Every entry is to be returned verbatim.

*** PROVIDED INFORMATION Section Begins ***

Tropheryma whipplei str. Twist (ModelSEED/ProjectNotebooks): Valine, leucine and isoleucine biosynthesis
Organism: Tropheryma whipplei str. Twist
6 reactions and 3 genes.
The model file names no subsystems; reactions are grouped by the subsystem or pathway that their identifiers have in BiGG, VMH, KEGG or MetaCyc.

reaction | equation | compartment | EC | gene rule | PMID
(R)-2,3-Dihydroxy-3-methylbutanoate:NADP+ oxidoreductase | NADP + 2,3-Dihydroxy-isovalerate <-> NADPH + H+ + 2-Oxo-3-hydroxyisovalerate | cytosol | 1.1.1.86 | peg_207 | -
L-Valine:pyruvate aminotransferase | L-Valine + Pyruvate <-> 3-Methyl-2-oxobutanoate + L-Alanine | cytosol | 2.6.1.66 | GAP | -
(R)-2,3-Dihydroxy-3-methylpentanoate:NADP+ oxidoreductase | NADP + 2,3-Dihydroxy-3-methylvalerate <-> NADPH + (R)-3-Hydroxy-3-methyl-2-oxopentanoate + H+ | cytosol | 1.1.1.86 | peg_207 | -
(S)-2-Aceto-2-hydroxybutanoate:NADP+ oxidoreductase (isomerizing) | 2-Aceto-2-hydroxybutanoate <-> (R)-3-Hydroxy-3-methyl-2-oxopentanoate | cytosol | 1.1.1.86, 5.4.99.3 | peg_207 | -
(R)-2,3-Dihydroxy-3-methylpentanoate hydro-lyase | 2,3-Dihydroxy-3-methylvalerate -> H2O + 3MOP | cytosol | 4.2.1.9 | peg_204 | -
2-Oxo-4-methyl-3-carboxypentanoate decarboxylation | 2-isopropyl-3-oxosuccinate + H+ -> CO2 + 4MOP | cytosol | - | spontaneous | -
* (R)-3-Hydroxybutanoyl-CoA <=> Crotonoyl-CoA. (R)-3-Hydroxybutanoyl-CoA <=> Crotonoyl-CoA + H2O (R03027, EC 4.2.1.55). Catalysed by 3-hydroxybutyryl-CoA dehydratase: D0C16_23560.
* 2-Oxoglutarate <=> L-Glutamate. L-Glutamate + NADP+ + H2O <=> 2-Oxoglutarate + Ammonia + NADPH + H+ (R00248, EC 1.4.1.13). Catalysed by glutamate synthase (NADPH) large chain: D0C16_13090; glutamate synthase (NADPH) small chain: D0C16_13085.
* 5'-Methylthioadenosine <=> S-Methyl-5-thio-D-ribose 1-phosphate. 5'-Methylthioadenosine + Orthophosphate <=> Adenine + S-Methyl-5-thio-D-ribose 1-phosphate (R01402, EC 2.4.2.28). Catalysed by purine-nucleoside/S-methyl-5'-thioadenosine phosphorylase / adenosine deaminase: pgeF.
* trans-Anhydromevalonate 5-phosphate <=> Isopentenyl phosphate. trans-Anhydromevalonate 5-phosphate <=> Isopentenyl phosphate + CO2 (R12895, EC 4.1.1.126). Catalysed by flavin prenyltransferase: D0C16_21530.
* Dolichyl phosphate D-mannose + [Protein]-L-serine <=> (Man)1 (Ser/Thr)1. Dolichyl phosphate D-mannose + [Protein]-L-serine <=> Dolichyl phosphate + G13027 (R07620, EC 2.4.1.109). Catalysed by dolichyl-phosphate-mannose-protein mannosyltransferase: D0C16_13125.
* 5-Oxopentanoate <=> Glutarate. 5-Oxopentanoate + NAD+ + H2O <=> Glutarate + NADH + H+ (R02401, EC 1.2.1.20). Catalysed by succinate-semialdehyde dehydrogenase / glutarate-semialdehyde dehydrogenase: D0C16_05290.
* 1,4-Dihydroxy-2-naphthoyl-CoA <=> 1,4-Dihydroxy-2-naphthoate. 1,4-Dihydroxy-2-naphthoyl-CoA + H2O <=> 1,4-Dihydroxy-2-naphthoate + CoA (R07262, EC 3.1.2.28). Catalysed by 1,4-dihydroxy-2-naphthoyl-CoA hydrolase: D0C16_01340.
* (R)-2-Hydroxyglutarate <=> 2-Oxoglutarate (R13036, EC 1.1.-.-). Catalysed by (R)-2-hydroxyglutarate dehydrogenase: D0C16_23995.
* 2-Phosphoglycolate <=> Glycolate. 2-Phosphoglycolate + H2O <=> Glycolate + Orthophosphate (R01334, EC 3.1.3.18). Catalysed by phosphoglycolate phosphatase: D0C16_02115.
* Uridine <=> alpha-D-Ribose 1-phosphate. Uridine + Orthophosphate <=> Uracil + alpha-D-Ribose 1-phosphate (R01876, EC 2.4.2.2). Catalysed by purine/pyrimidine-nucleoside phosphorylase: D0C16_02690.
* Demethylmenaquinol <=> Menaquinol. Demethylmenaquinol + S-Adenosyl-L-methionine <=> Menaquinol + S-Adenosyl-L-homocysteine (R09736, EC 2.1.1.163). Catalysed by demethylmenaquinone methyltransferase / 2-methoxy-6-polyprenyl-1,4-benzoquinol methylase: ubiE.
* D-Xylulose <=> D-Xylulose 5-phosphate. ATP + D-Xylulose <=> ADP + D-Xylulose 5-phosphate (R01639, EC 2.7.1.17). Catalysed by xylulokinase: D0C16_20660.
* trans-Cinnamate <=> cis-3-(3-Carboxyethenyl)-3,5-cyclohexadiene-1,2-diol. trans-Cinnamate + Oxygen + NADH + H+ <=> cis-3-(3-Carboxyethenyl)-3,5-cyclohexadiene-1,2-diol + NAD+ (R06783, EC 1.14.12.19). Catalysed by 3-phenylpropionate/trans-cinnamate dioxygenase ferredoxin reductase component: D0C16_02395.
* (GlcA)2 (GlcNAc)1 (S)1 <=> (GlcA)1 (GlcNAc)1 (S)1. G13040 + H2O <=> G09660 + D-Glucuronate (R07818, EC 3.2.1.31). Catalysed by beta-glucuronidase: D0C16_21035.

*** PROVIDED INFORMATION Section Ends ***

**ANSWER SECTION:**
Tropheryma whipplei str. Twist (ModelSEED/ProjectNotebooks): Valine, leucine and isoleucine biosynthesis
Organism: Tropheryma whipplei str. Twist
6 reactions and 3 genes.
The model file names no subsystems; reactions are grouped by the subsystem or pathway that their identifiers have in BiGG, VMH, KEGG or MetaCyc.

reaction | equation | compartment | EC | gene rule | PMID
(R)-2,3-Dihydroxy-3-methylbutanoate:NADP+ oxidoreductase | NADP + 2,3-Dihydroxy-isovalerate <-> NADPH + H+ + 2-Oxo-3-hydroxyisovalerate | cytosol | 1.1.1.86 | peg_207 | -
L-Valine:pyruvate aminotransferase | L-Valine + Pyruvate <-> 3-Methyl-2-oxobutanoate + L-Alanine | cytosol | 2.6.1.66 | GAP | -
(R)-2,3-Dihydroxy-3-methylpentanoate:NADP+ oxidoreductase | NADP + 2,3-Dihydroxy-3-methylvalerate <-> NADPH + (R)-3-Hydroxy-3-methyl-2-oxopentanoate + H+ | cytosol | 1.1.1.86 | peg_207 | -
(S)-2-Aceto-2-hydroxybutanoate:NADP+ oxidoreductase (isomerizing) | 2-Aceto-2-hydroxybutanoate <-> (R)-3-Hydroxy-3-methyl-2-oxopentanoate | cytosol | 1.1.1.86, 5.4.99.3 | peg_207 | -
(R)-2,3-Dihydroxy-3-methylpentanoate hydro-lyase | 2,3-Dihydroxy-3-methylvalerate -> H2O + 3MOP | cytosol | 4.2.1.9 | peg_204 | -
2-Oxo-4-methyl-3-carboxypentanoate decarboxylation | 2-isopropyl-3-oxosuccinate + H+ -> CO2 + 4MOP | cytosol | - | spontaneous | -
* (R)-3-Hydroxybutanoyl-CoA <=> Crotonoyl-CoA. (R)-3-Hydroxybutanoyl-CoA <=> Crotonoyl-CoA + H2O (R03027, EC 4.2.1.55). Catalysed by 3-hydroxybutyryl-CoA dehydratase: D0C16_23560.
* 2-Oxoglutarate <=> L-Glutamate. L-Glutamate + NADP+ + H2O <=> 2-Oxoglutarate + Ammonia + NADPH + H+ (R00248, EC 1.4.1.13). Catalysed by glutamate synthase (NADPH) large chain: D0C16_13090; glutamate synthase (NADPH) small chain: D0C16_13085.
* 5'-Methylthioadenosine <=> S-Methyl-5-thio-D-ribose 1-phosphate. 5'-Methylthioadenosine + Orthophosphate <=> Adenine + S-Methyl-5-thio-D-ribose 1-phosphate (R01402, EC 2.4.2.28). Catalysed by purine-nucleoside/S-methyl-5'-thioadenosine phosphorylase / adenosine deaminase: pgeF.
* trans-Anhydromevalonate 5-phosphate <=> Isopentenyl phosphate. trans-Anhydromevalonate 5-phosphate <=> Isopentenyl phosphate + CO2 (R12895, EC 4.1.1.126). Catalysed by flavin prenyltransferase: D0C16_21530.
* Dolichyl phosphate D-mannose + [Protein]-L-serine <=> (Man)1 (Ser/Thr)1. Dolichyl phosphate D-mannose + [Protein]-L-serine <=> Dolichyl phosphate + G13027 (R07620, EC 2.4.1.109). Catalysed by dolichyl-phosphate-mannose-protein mannosyltransferase: D0C16_13125.
* 5-Oxopentanoate <=> Glutarate. 5-Oxopentanoate + NAD+ + H2O <=> Glutarate + NADH + H+ (R02401, EC 1.2.1.20). Catalysed by succinate-semialdehyde dehydrogenase / glutarate-semialdehyde dehydrogenase: D0C16_05290.
* 1,4-Dihydroxy-2-naphthoyl-CoA <=> 1,4-Dihydroxy-2-naphthoate. 1,4-Dihydroxy-2-naphthoyl-CoA + H2O <=> 1,4-Dihydroxy-2-naphthoate + CoA (R07262, EC 3.1.2.28). Catalysed by 1,4-dihydroxy-2-naphthoyl-CoA hydrolase: D0C16_01340.
* (R)-2-Hydroxyglutarate <=> 2-Oxoglutarate (R13036, EC 1.1.-.-). Catalysed by (R)-2-hydroxyglutarate dehydrogenase: D0C16_23995.
* 2-Phosphoglycolate <=> Glycolate. 2-Phosphoglycolate + H2O <=> Glycolate + Orthophosphate (R01334, EC 3.1.3.18). Catalysed by phosphoglycolate phosphatase: D0C16_02115.
* Uridine <=> alpha-D-Ribose 1-phosphate. Uridine + Orthophosphate <=> Uracil + alpha-D-Ribose 1-phosphate (R01876, EC 2.4.2.2). Catalysed by purine/pyrimidine-nucleoside phosphorylase: D0C16_02690.
* Demethylmenaquinol <=> Menaquinol. Demethylmenaquinol + S-Adenosyl-L-methionine <=> Menaquinol + S-Adenosyl-L-homocysteine (R09736, EC 2.1.1.163). Catalysed by demethylmenaquinone methyltransferase / 2-methoxy-6-polyprenyl-1,4-benzoquinol methylase: ubiE.
* D-Xylulose <=> D-Xylulose 5-phosphate. ATP + D-Xylulose <=> ADP + D-Xylulose 5-phosphate (R01639, EC 2.7.1.17). Catalysed by xylulokinase: D0C16_20660.
* trans-Cinnamate <=> cis-3-(3-Carboxyethenyl)-3,5-cyclohexadiene-1,2-diol. trans-Cinnamate + Oxygen + NADH + H+ <=> cis-3-(3-Carboxyethenyl)-3,5-cyclohexadiene-1,2-diol + NAD+ (R06783, EC 1.14.12.19). Catalysed by 3-phenylpropionate/trans-cinnamate dioxygenase ferredoxin reductase component: D0C16_02395.
* (GlcA)2 (GlcNAc)1 (S)1 <=> (GlcA)1 (GlcNAc)1 (S)1. G13040 + H2O <=> G09660 + D-Glucuronate (R07818, EC 3.2.1.31). Catalysed by beta-glucuronidase: D0C16_21035.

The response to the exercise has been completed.